### What you are asked to do
Below is a listing; restate from it, character for character, the lines beginning at the line holding "- KRT80 (keratin 80)" and ending at the line holding "KPNA4, LIN54, FOXA1, PSENEN, SPON2, CANX, RHOF", both included.

### Available records
IK (Homo sapiens): relations recorded in Comparative Toxicogenomics Database
This database curates links between chemicals and genes. Its gene-to-gene pairs are inferred by rule, often only because both genes are linked to the same chemical, so the cited papers may not show a direct effect.

IK has its expression controlled by INS [PMID 28628672].
IK has its state changed by OGA.
IK is affected by 2-methylcholine [PMID 21179406]; 3-isobutyl-1-methyl-7H-xanthine [PMID 28628672]; Arsenic Trioxide [PMID 20458559]; CGP 52608 [PMID 28238834]; FR900359 [PMID 37730182]; N(alpha)-methyl-L-tryptophan [PMID 31054353]; Selenium [PMID 19244175]; Vitamin E [PMID 19244175]; benzo[a]pyrene diol epoxide I [PMID 26238291]; bisphenol A [PMID 28628672]; bisphenol F [PMID 28628672]; carbamazepine [PMID 25979313]; dexamethasone [PMID 28628672]; diethylstilbestrol [PMID 36621641]; doxorubicin [PMID 29803840]; enzyme inhibitor [PMID 23301498]; hydrogen peroxide [PMID 20044591]; indometacin [PMID 28628672]; ivermectin [PMID 32959892]; methyl methanesulfonate [PMID 23649840]; paracetamol [PMID 26690555]; poly(propyleneimine) analog [PMID 16308212]; ribonucleotide; sunitinib [PMID 31533062]; uranium atom [PMID 15672453].
IK is affected by urethane [PMID 28818685].
IK is in a complex with RORA.
hsa-miR-6891-5p
Homo sapiens, miRTarBase

Content: experimentally tested microRNA to target interactions; genes are those of the organism named

Repressed targets with strong evidence (1):
- YWHAE (tyrosine 3-monooxygenase/tryptophan 5-monooxygenase activation protein epsilon): Luciferase reporter assay, Western blotting, qRT-PCR (site UGAAUGUGAAACAUUCCUCCUUU); PMID 38361148

Weak evidence from HITS-CLIP, PMID 19536157 (1):
BSDC1

Weak evidence from HITS-CLIP, PMID 23313552 (7):
- ERN1 (endoplasmic reticulum to nucleus signaling 1)
- CGAS (cyclic GMP-AMP synthase)
- RUFY2 (RUN and FYVE domain containing 2)
- GPKOW (G-patch domain and KOW motifs)
- FPR1 (formyl peptide receptor 1)
- TEX261 (testis expressed 261)
- ITGA3 (integrin subunit alpha 3)

Weak evidence from HITS-CLIP, PMID 23706177 (1):
- ZNF578 (zinc finger protein 578)

Weak evidence from HITS-CLIP, PMID 23824327 (7):
MARCHF6 NCKIPSD NEK9 TMEM109 TP63 XKR4 ZSCAN22

Weak evidence from HITS-CLIP, PMID 27418678 (1):
- EP300 (EP300 lysine acetyltransferase)

Weak evidence from PAR-CLIP, PMID 20371350 (10):
- SSPN (sarcospan)
- UNC119B (unc-119 lipid binding chaperone B)
- EN2 (engrailed homeobox 2)
- TCHHL1 (trichohyalin like 1)
- SET (SET nuclear proto-oncogene)
- CACNG7 (calcium voltage-gated channel auxiliary subunit gamma 7)
- MARS2 (methionyl-tRNA synthetase 2, mitochondrial)
- GTF3C4 (general transcription factor IIIC subunit 4)
- EIF4EBP1 (eukaryotic translation initiation factor 4E binding protein 1)
- SMDT1 (single-pass membrane protein with aspartate rich tail 1)

Weak evidence from PAR-CLIP, PMID 21572407 (8):
- COCH (cochlin)
- CCND2 (cyclin D2)
- CDCA4 (cell division cycle associated 4)
- SCD (stearoyl-CoA desaturase)
- TNPO1 (transportin 1)
- ANAPC13 (anaphase promoting complex subunit 13)
- NUFIP2 (nuclear FMR1 interacting protein 2)
- GRB2 (growth factor receptor bound protein 2)

Weak evidence from PAR-CLIP, PMID 22012620 (3):
ANXA11, CD2AP, CSNK2A1

Weak evidence from PAR-CLIP, PMID 22100165 (5):
- TPD52L1 (TPD52 like 1)
- RPS15A (ribosomal protein S15a)
- MUCL3 (mucin like 3)
- BCL2L13 (BCL2 like 13)
- FAM168A (family with sequence similarity 168 member A)

Weak evidence from PAR-CLIP, PMID 22291592 (3):
SPRY1, PPP1R1C, TMEM231

Weak evidence from PAR-CLIP, PMID 23446348 (8):
ARHGAP42 ARPP19 CDC14B MECP2 NPM1 RPL35A STEAP3 TMEM192

Weak evidence from PAR-CLIP, PMID 23592263 (55):
ARID1A RAB7A CD207 ASTN2 TOB2 LENG8 TPM3 NACC2 SORCS2 ASXL3 ZNF444 SESN2 TJP3 HMGXB3 BTG2 SLC7A5 GATA6 ABL1 MRRF JUND GJB1 GBA2 PLA2G2F HRK UBE2G1
HHIP ITM2C IFNLR1 WRN NDUFA5 PACS2 SDK1 CAVIN1 ZNF460 EIF4EBP2 WEE1 NDUFA11 RXRB CDC42SE1 DDX6 NXN PATL1 G3BP1 DDX11 NOVA2 SPOPL MICOS10-NBL1 KLHDC3 TMED5 IGF2
NBL1 PPP1R11 TRMT9B B4GALT1 GATAD2B

Weak evidence from PAR-CLIP, PMID 24398324 (2):
- CHD4 (chromodomain helicase DNA binding protein 4)
- CHRDL1 (chordin like 1)

Weak evidence from PAR-CLIP, PMID 26701625 (20):
- SACK1H (scaffolding CK1 anchoring protein H)
- SPRY4 (sprouty RTK signaling antagonist 4)
- RBM23 (RNA binding motif protein 23)
- N4BP1 (NEDD4 binding protein 1)
- CERS2 (ceramide synthase 2)
- MEF2D (myocyte enhancer factor 2D)
- MARCKSL1 (MARCKS like 1)
- CAPN1 (calpain 1)
- SBNO1 (strawberry notch homolog 1)
- TPD52L2 (TPD52 like 2)
- KRT80 (keratin 80)
- LINC01556 (long independently transcribed non-coding RNA 1556)
- WASF2 (WASP family member 2)
- PYCR1 (pyrroline-5-carboxylate reductase 1)
- MPP2 (MAGUK p55 scaffold protein 2)
- UBR4 (ubiquitin protein ligase E3 component n-recognin 4)
- AKT1S1 (AKT1 substrate 1)
- EIF5A2 (eukaryotic translation initiation factor 5A2)
- B4GALT2 (beta-1,4-galactosyltransferase 2)
- MIDN (midnolin)

Weak evidence from PAR-CLIP, PMID 27292025 (7):
KPNA4, LIN54, FOXA1, PSENEN, SPON2, CANX, RHOF
MIBiG BGC0002537: emeridone F

Organism: Aspergillus sp. (NCBI taxon 5065)
Biosynthetic class: PKS; terpene
Locus: LC537469.1, positions 1-26816. Evidence linking the locus to the compound: Heterologous expression
Annotation: completeness unknown, quality questionable.

Compounds
emeridone F: SMILES CC1(C)C(=O)C=C[C@@]2(C)[C@H]1CC[C@@]13C[C@@]4(C)C=C5C(=O)OC[C@]51[C@]1(CO1)[C@H](C4=O)[C@@]23O; bioactivity: cytotoxic at 16.84 micromolar; database ids npatlas:NPA025572

Genes, in cluster order
sptA (BCD52379.1; 293 aa, - strand): 2-oxoglutarate/Fe(II)-dependent dioxygenase SptA. predicted role: biosynthetic, additional; domains PhyH
sptB (BCD52380.1; 236 aa, + strand): terpene cyclase SptB
sptC (BCD52381.1; 255 aa, + strand): short-chain dehydrogenase/reductase SptC. predicted role: biosynthetic, additional
sptD (BCD52382.1; 327 aa, - strand): prenyltransferase SptD. predicted role: biosynthetic, additional; domains ubiA
sptE (BCD52383.1; 471 aa, - strand): flavin-dependent monooxygenase SptE. predicted role: other
sptG (BCD52384.1; 477 aa, - strand): acetyltransferase SptG. predicted role: biosynthetic, additional; domains Transferase
sptF (BCD52385.1; 285 aa, + strand): 2-oxoglutarate/Fe(II)-dependent dioxygenase SptF. predicted role: biosynthetic, additional; domains PhyH
sptN (BCD52386.1; 290 aa, + strand): 2-oxoglutarate/Fe(II)-dependent dioxygenase SptN. predicted role: biosynthetic, additional; domains PhyH
sptI (BCD52387.1; 290 aa, + strand): short-chain dehydrogenase/reductase SptI. predicted role: biosynthetic, additional; domain order PKS_KR
sptK (BCD52388.1; 867 aa, + strand): cytochrome P450 monooxygenase/hydrolase SptK. predicted role: biosynthetic, additional; domains p450
sptL (BCD52389.1; 177 aa, - strand): hypothetical protein SptL
sptM (BCD52390.1; 2430 aa, + strand): polyketide synthase SptM. predicted role: biosynthetic; domain order PKS_KS(Iterative-KS) - PKS_AT - PKS_DH - PP-binding - cMT

References: PMID 32402203, doi:10.1021/acs.joc.8b02830
MASP1: innate immunity interactions
Curated in InnateDB. Organism: Homo sapiens.

Cleavage reaction involving C3 and MASP1 (cleavage; MASP1 as enzyme, C3 as enzyme target). protease assay, PMID 11527969
Cleavage reaction involving MASP1 and C2 (cleavage; MASP1 as enzyme, C2 as enzyme target). protease assay, PMID 11527969
Complex of 103 interactors (physical association). anti bait coimmunoprecipitation, peripheral blood, PMID 22278372
MASP1 interacts with FCN1 (physical association). coimmunoprecipitation, serum, PMID 16116205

### Exercise answer
- KRT80 (keratin 80)
- LINC01556 (long independently transcribed non-coding RNA 1556)
- WASF2 (WASP family member 2)
- PYCR1 (pyrroline-5-carboxylate reductase 1)
- MPP2 (MAGUK p55 scaffold protein 2)
- UBR4 (ubiquitin protein ligase E3 component n-recognin 4)
- AKT1S1 (AKT1 substrate 1)
- EIF5A2 (eukaryotic translation initiation factor 5A2)
- B4GALT2 (beta-1,4-galactosyltransferase 2)
- MIDN (midnolin)

Weak evidence from PAR-CLIP, PMID 27292025 (7):
KPNA4, LIN54, FOXA1, PSENEN, SPON2, CANX, RHOF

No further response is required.